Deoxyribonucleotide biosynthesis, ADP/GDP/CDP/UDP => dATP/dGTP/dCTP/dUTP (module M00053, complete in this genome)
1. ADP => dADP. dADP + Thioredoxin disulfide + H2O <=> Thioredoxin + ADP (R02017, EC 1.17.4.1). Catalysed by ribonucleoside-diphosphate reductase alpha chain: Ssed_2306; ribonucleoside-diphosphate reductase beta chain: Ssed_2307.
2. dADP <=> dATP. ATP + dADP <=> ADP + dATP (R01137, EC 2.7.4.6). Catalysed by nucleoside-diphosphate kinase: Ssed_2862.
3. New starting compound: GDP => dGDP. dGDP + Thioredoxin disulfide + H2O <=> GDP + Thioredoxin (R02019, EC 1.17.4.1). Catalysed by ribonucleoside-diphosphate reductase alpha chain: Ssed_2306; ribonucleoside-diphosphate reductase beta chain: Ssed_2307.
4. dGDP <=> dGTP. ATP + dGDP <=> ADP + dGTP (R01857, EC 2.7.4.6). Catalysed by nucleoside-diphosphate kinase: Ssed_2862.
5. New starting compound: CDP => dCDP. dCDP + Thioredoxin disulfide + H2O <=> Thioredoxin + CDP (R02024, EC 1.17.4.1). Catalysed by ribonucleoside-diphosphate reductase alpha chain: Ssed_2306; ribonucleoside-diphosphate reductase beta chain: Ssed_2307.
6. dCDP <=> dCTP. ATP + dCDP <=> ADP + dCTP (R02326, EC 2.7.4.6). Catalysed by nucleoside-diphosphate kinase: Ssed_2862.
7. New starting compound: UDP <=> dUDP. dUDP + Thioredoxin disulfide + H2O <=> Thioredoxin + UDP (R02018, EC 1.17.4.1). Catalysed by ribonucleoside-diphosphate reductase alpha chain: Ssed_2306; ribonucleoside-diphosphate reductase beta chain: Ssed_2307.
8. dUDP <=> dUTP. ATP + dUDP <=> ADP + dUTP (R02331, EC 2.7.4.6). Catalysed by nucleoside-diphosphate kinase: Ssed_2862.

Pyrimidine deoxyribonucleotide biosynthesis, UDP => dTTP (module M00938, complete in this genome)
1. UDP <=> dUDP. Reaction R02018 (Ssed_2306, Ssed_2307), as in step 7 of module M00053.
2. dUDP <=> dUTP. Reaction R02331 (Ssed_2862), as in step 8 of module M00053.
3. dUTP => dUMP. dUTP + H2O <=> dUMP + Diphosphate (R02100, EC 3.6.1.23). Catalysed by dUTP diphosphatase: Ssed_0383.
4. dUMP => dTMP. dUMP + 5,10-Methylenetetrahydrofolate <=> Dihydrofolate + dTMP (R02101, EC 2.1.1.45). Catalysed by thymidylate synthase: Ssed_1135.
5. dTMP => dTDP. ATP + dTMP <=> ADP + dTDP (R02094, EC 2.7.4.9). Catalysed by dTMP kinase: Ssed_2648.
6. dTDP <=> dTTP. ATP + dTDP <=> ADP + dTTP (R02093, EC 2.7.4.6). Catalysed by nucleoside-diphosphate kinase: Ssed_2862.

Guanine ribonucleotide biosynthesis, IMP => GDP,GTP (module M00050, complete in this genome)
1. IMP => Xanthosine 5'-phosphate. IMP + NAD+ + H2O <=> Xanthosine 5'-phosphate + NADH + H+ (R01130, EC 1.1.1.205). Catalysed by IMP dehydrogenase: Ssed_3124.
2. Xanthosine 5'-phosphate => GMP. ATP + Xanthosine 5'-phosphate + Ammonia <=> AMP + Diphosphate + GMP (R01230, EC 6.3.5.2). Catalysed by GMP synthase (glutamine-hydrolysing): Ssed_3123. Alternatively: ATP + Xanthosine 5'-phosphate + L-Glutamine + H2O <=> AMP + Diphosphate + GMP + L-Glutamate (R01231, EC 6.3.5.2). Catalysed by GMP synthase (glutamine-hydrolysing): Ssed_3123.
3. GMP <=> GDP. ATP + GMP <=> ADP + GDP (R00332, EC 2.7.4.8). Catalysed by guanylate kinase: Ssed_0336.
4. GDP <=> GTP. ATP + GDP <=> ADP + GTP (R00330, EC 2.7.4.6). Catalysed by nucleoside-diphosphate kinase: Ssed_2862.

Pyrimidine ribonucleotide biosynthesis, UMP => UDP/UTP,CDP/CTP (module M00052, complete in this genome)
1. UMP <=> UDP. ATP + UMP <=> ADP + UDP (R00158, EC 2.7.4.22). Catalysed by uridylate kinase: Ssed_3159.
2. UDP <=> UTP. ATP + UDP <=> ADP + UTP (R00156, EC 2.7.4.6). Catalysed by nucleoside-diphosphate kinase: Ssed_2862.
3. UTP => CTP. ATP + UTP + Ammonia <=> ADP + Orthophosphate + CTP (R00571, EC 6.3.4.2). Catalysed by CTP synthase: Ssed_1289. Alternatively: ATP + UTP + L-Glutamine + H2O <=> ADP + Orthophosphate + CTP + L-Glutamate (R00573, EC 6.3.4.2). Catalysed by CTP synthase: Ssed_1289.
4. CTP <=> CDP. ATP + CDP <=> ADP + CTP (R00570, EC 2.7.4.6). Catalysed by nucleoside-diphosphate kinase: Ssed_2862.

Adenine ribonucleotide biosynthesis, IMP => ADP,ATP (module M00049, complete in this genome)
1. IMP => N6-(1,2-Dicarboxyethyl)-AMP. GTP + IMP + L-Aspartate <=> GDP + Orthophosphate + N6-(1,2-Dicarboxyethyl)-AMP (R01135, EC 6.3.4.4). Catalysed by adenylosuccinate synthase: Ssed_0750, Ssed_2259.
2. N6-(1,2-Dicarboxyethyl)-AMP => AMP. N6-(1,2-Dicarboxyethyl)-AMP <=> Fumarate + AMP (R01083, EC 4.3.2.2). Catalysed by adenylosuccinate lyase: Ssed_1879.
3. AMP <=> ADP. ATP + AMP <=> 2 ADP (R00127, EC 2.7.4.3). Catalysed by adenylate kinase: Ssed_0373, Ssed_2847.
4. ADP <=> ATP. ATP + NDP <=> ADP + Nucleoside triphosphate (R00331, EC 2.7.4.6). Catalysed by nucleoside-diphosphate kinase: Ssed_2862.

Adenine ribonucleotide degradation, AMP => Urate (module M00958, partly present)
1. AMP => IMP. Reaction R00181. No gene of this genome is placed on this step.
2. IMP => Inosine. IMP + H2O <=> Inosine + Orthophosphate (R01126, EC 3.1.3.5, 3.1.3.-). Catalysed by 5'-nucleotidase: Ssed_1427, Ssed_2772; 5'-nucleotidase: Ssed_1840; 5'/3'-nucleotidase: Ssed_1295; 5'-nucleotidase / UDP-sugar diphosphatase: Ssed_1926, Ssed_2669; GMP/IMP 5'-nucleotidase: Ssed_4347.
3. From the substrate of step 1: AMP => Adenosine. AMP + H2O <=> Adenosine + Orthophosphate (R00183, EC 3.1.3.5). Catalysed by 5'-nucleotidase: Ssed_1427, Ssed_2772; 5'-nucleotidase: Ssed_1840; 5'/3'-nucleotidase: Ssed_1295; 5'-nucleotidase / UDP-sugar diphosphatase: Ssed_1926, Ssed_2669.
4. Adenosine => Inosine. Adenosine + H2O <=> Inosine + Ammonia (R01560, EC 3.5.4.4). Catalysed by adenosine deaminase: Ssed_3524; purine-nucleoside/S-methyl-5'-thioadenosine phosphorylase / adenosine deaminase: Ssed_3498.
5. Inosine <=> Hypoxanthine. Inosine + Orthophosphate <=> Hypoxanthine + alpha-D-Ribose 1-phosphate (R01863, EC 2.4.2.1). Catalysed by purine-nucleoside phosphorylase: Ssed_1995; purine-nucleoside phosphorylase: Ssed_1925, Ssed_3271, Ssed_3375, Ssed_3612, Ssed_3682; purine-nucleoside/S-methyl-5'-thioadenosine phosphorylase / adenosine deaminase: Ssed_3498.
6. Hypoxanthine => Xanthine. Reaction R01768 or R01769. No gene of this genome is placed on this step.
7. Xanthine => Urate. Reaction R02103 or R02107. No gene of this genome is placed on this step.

★ ★ ★ ★

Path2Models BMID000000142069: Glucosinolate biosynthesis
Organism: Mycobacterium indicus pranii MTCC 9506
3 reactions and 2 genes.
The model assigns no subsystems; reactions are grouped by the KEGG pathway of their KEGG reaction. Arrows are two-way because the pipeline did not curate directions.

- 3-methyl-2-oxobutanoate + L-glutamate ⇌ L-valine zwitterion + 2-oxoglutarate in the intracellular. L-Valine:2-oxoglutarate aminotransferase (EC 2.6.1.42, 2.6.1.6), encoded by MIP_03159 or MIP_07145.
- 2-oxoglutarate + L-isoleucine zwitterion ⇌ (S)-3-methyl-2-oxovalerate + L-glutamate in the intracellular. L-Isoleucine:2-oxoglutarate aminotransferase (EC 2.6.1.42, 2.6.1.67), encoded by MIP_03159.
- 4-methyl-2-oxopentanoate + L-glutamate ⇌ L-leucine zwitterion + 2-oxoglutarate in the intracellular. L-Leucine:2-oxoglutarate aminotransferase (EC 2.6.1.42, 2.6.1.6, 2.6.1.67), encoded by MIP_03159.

★ ★ ★ ★

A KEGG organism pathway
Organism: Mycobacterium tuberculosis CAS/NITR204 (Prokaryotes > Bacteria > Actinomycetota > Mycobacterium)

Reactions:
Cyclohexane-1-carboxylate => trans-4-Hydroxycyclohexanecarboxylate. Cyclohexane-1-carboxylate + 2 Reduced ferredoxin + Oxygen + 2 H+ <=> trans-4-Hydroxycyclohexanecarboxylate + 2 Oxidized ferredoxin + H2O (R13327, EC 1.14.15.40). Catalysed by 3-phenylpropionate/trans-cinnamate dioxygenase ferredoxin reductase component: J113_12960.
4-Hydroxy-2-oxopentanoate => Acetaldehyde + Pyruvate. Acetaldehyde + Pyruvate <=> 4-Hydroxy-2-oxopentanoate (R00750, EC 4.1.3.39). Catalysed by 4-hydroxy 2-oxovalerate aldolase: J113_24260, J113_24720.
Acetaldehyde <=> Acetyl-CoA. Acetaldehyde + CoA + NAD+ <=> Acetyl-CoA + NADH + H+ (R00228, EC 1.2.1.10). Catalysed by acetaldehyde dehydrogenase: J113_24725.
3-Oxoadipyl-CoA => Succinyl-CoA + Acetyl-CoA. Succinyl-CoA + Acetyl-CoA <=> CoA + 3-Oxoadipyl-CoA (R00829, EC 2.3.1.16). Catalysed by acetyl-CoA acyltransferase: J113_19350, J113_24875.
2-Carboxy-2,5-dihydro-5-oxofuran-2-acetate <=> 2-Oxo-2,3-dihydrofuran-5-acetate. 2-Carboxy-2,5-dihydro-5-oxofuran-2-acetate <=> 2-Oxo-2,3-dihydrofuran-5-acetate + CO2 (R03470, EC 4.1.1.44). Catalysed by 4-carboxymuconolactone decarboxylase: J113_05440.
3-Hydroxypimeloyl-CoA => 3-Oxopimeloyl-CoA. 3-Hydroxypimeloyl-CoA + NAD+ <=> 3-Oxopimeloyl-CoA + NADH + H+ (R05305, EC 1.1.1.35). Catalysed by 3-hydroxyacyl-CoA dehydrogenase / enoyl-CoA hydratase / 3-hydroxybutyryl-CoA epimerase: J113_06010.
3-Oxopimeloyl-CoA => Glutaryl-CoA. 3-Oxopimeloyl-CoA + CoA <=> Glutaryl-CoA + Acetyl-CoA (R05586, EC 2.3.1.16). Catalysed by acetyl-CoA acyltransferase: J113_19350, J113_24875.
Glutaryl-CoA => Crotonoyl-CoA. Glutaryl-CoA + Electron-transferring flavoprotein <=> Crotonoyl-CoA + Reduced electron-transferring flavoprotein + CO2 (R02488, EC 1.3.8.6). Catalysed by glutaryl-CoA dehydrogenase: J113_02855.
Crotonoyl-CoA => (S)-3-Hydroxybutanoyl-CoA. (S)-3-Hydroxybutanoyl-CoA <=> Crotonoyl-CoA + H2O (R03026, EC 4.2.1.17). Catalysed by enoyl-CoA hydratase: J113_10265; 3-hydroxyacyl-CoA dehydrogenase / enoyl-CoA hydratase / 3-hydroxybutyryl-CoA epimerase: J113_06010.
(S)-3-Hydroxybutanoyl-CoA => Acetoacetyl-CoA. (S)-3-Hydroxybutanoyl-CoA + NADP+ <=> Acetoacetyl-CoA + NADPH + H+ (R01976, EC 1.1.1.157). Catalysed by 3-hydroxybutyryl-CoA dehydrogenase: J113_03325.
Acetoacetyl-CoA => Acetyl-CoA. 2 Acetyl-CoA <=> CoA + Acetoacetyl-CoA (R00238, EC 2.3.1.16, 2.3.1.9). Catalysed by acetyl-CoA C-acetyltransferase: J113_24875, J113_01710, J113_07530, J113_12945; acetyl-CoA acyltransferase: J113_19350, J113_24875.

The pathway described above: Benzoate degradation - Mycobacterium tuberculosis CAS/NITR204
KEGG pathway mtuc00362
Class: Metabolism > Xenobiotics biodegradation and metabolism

★ ★ ★ ★

◆ What you have to do ◆
Among the entries, find every line holding "pathway" and return it.

◆ Response below ◆
The model assigns no subsystems; reactions are grouped by the KEGG pathway of their KEGG reaction. Arrows are two-way because the pipeline did not curate directions.
A KEGG organism pathway
The pathway described above: Benzoate degradation - Mycobacterium tuberculosis CAS/NITR204
KEGG pathway mtuc00362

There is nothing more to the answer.